About this task:
Report back the lines in this listing that carry the string "acetylglucosamine".

/---

A KEGG organism pathway
Organism: Rhodococcus sp. RCBS9 (Prokaryotes > Bacteria > Actinomycetota > Rhodococcus)
Only part of this genome's gene assignments is listed here.

## Reaction sequence 1
Step 1: D-Fructose 6-phosphate => D-Glucosamine 6-phosphate. L-Glutamine + D-Fructose 6-phosphate <=> L-Glutamate + D-Glucosamine 6-phosphate (R00768, EC 2.6.1.16). Catalysed by glutamine---fructose-6-phosphate transaminase (isomerizing): glmS (P0M12_21865).
Step 2: D-Glucosamine 6-phosphate => alpha-D-Glucosamine 1-phosphate. Reaction R02060. No gene of this genome is placed on this step.
Step 3: alpha-D-Glucosamine 1-phosphate => N-Acetyl-alpha-D-glucosamine 1-phosphate. Acetyl-CoA + alpha-D-Glucosamine 1-phosphate <=> CoA + N-Acetyl-alpha-D-glucosamine 1-phosphate (R05332, EC 2.3.1.157). Catalysed by bifunctional UDP-N-acetylglucosamine pyrophosphorylase / glucosamine-1-phosphate N-acetyltransferase: glmU (P0M12_03625).
Step 4: N-Acetyl-alpha-D-glucosamine 1-phosphate => UDP-N-acetyl-alpha-D-glucosamine. UTP + N-Acetyl-alpha-D-glucosamine 1-phosphate <=> Diphosphate + UDP-N-acetyl-alpha-D-glucosamine (R00416, EC 2.7.7.23). Catalysed by bifunctional UDP-N-acetylglucosamine pyrophosphorylase / glucosamine-1-phosphate N-acetyltransferase: glmU.
Step 5: UDP-N-acetyl-alpha-D-glucosamine => UDP-N-acetyl-3-(1-carboxyvinyl)-D-glucosamine. Phosphoenolpyruvate + UDP-N-acetyl-alpha-D-glucosamine <=> UDP-N-acetyl-3-(1-carboxyvinyl)-D-glucosamine + Orthophosphate (R00660, EC 2.5.1.7). Catalysed by UDP-N-acetylglucosamine 1-carboxyvinyltransferase: murA (P0M12_01575).
Step 6: UDP-N-acetyl-3-(1-carboxyvinyl)-D-glucosamine => UDP-N-acetylmuramate. Reaction R03191 or R03192. No gene of this genome is placed on this step.

## Reaction sequence 2
Step 1: alpha-D-Glucose => alpha-D-Glucose 6-phosphate. Polyphosphate + alpha-D-Glucose <=> Polyphosphate + alpha-D-Glucose 6-phosphate (R02189, EC 2.7.1.63). Catalysed by polyphosphate glucokinase: P0M12_25950.
Step 2: alpha-D-Glucose 6-phosphate => D-Glucose 1-phosphate. D-Glucose 1-phosphate <=> alpha-D-Glucose 6-phosphate (R00959, EC 5.4.2.2). Catalysed by phosphoglucomutase: pgm (P0M12_23635).
Step 3: D-Glucose 1-phosphate => UDP-glucose. Reaction R00289. No gene of this genome is placed on this step.

## Reaction sequence 3
Step 1: alpha-D-Galactose => alpha-D-Galactose 1-phosphate. ATP + alpha-D-Galactose <=> ADP + alpha-D-Galactose 1-phosphate (R01092, EC 2.7.1.6). Catalysed by galactokinase: galK (P0M12_09675).
Step 2: alpha-D-Galactose 1-phosphate => UDP-alpha-D-galactose. UDP-glucose + alpha-D-Galactose 1-phosphate <=> D-Glucose 1-phosphate + UDP-alpha-D-galactose (R00955, EC 2.7.7.12). Catalysed by UDPglucose--hexose-1-phosphate uridylyltransferase: galT (P0M12_09670).

## Reaction sequence 4
Step 1: D-Glucose 1-phosphate => dTDP-glucose. Reaction R02328. No gene of this genome is placed on this step.
Step 2: dTDP-glucose => dTDP-4-oxo-6-deoxy-D-glucose. dTDP-glucose <=> dTDP-4-oxo-6-deoxy-D-glucose + H2O (R06513, EC 4.2.1.46). Catalysed by dTDP-glucose 4,6-dehydratase: rfbB (P0M12_13380).
Step 3: dTDP-4-oxo-6-deoxy-D-glucose => dTDP-4-dehydro-beta-L-rhamnose. Reaction R06514. No gene of this genome is placed on this step.
Step 4: dTDP-4-dehydro-beta-L-rhamnose => dTDP-L-rhamnose. dTDP-L-rhamnose + NADP+ <=> dTDP-4-dehydro-beta-L-rhamnose + NADPH + H+ (R02777, EC 1.1.1.133). Catalysed by dTDP-4-dehydrorhamnose reductase: rfbD (P0M12_23000).

## Further reactions
  D-Mannose 6-phosphate <=> D-Mannose 1-phosphate (R01818, EC 5.4.2.8). Catalysed by phosphomannomutase: P0M12_23050.
  GDP-mannose => GDP-4-dehydro-6-deoxy-D-mannose. GDP-mannose <=> GDP-4-dehydro-6-deoxy-D-mannose + H2O (R00888, EC 4.2.1.47). Catalysed by GDPmannose 4,6-dehydratase: gmd (P0M12_18835), gmd (P0M12_18895).
  UDP-glucose <=> UDP-alpha-D-galactose (R00291, EC 5.1.3.2). Catalysed by UDP-glucose 4-epimerase: P0M12_20535, P0M12_28150.
  D-Glucose 1-phosphate => ADP-glucose. ATP + D-Glucose 1-phosphate <=> Diphosphate + ADP-glucose (R00948, EC 2.7.7.27). Catalysed by glucose-1-phosphate adenylyltransferase: glgC (P0M12_02865).
  alpha-D-Glucose 6-phosphate <=> D-Fructose 6-phosphate (R13199, EC 5.3.1.9). Catalysed by glucose-6-phosphate isomerase: pgi (P0M12_04255).

Name of this pathway: Biosynthesis of nucleotide sugars - Rhodococcus sp. RCBS9
KEGG pathway rhrc01250
Class: Pathway map

## Modules complete in this genome
  UDP-Glc biosynthesis, Glc => UDP-Glc (M00549)
  UDP-Gal biosynthesis, Gal => UDP-Gal (M00554)
  dTDP-L-Rha biosynthesis, Glc-1P => dTDP-L-Rha (M00793)
  UDP-GlcNAc biosynthesis, prokaryotes, Fru-6P => UDP-GlcNAc (M00909)
  UDP-MurNAc biosynthesis, Fru-6P => UDP-MurNAc (M00995)
  UDP-Galf biosynthesis, UDP-Glc => UDP-Galf (M01004)
  GDP-Man biosynthesis, Fru-6P => GDP-Man (M01000)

\---

Answer below:
Step 3: alpha-D-Glucosamine 1-phosphate => N-Acetyl-alpha-D-glucosamine 1-phosphate. Acetyl-CoA + alpha-D-Glucosamine 1-phosphate <=> CoA + N-Acetyl-alpha-D-glucosamine 1-phosphate (R05332, EC 2.3.1.157). Catalysed by bifunctional UDP-N-acetylglucosamine pyrophosphorylase / glucosamine-1-phosphate N-acetyltransferase: glmU (P0M12_03625).
Step 4: N-Acetyl-alpha-D-glucosamine 1-phosphate => UDP-N-acetyl-alpha-D-glucosamine. UTP + N-Acetyl-alpha-D-glucosamine 1-phosphate <=> Diphosphate + UDP-N-acetyl-alpha-D-glucosamine (R00416, EC 2.7.7.23). Catalysed by bifunctional UDP-N-acetylglucosamine pyrophosphorylase / glucosamine-1-phosphate N-acetyltransferase: glmU.
Step 5: UDP-N-acetyl-alpha-D-glucosamine => UDP-N-acetyl-3-(1-carboxyvinyl)-D-glucosamine. Phosphoenolpyruvate + UDP-N-acetyl-alpha-D-glucosamine <=> UDP-N-acetyl-3-(1-carboxyvinyl)-D-glucosamine + Orthophosphate (R00660, EC 2.5.1.7). Catalysed by UDP-N-acetylglucosamine 1-carboxyvinyltransferase: murA (P0M12_01575).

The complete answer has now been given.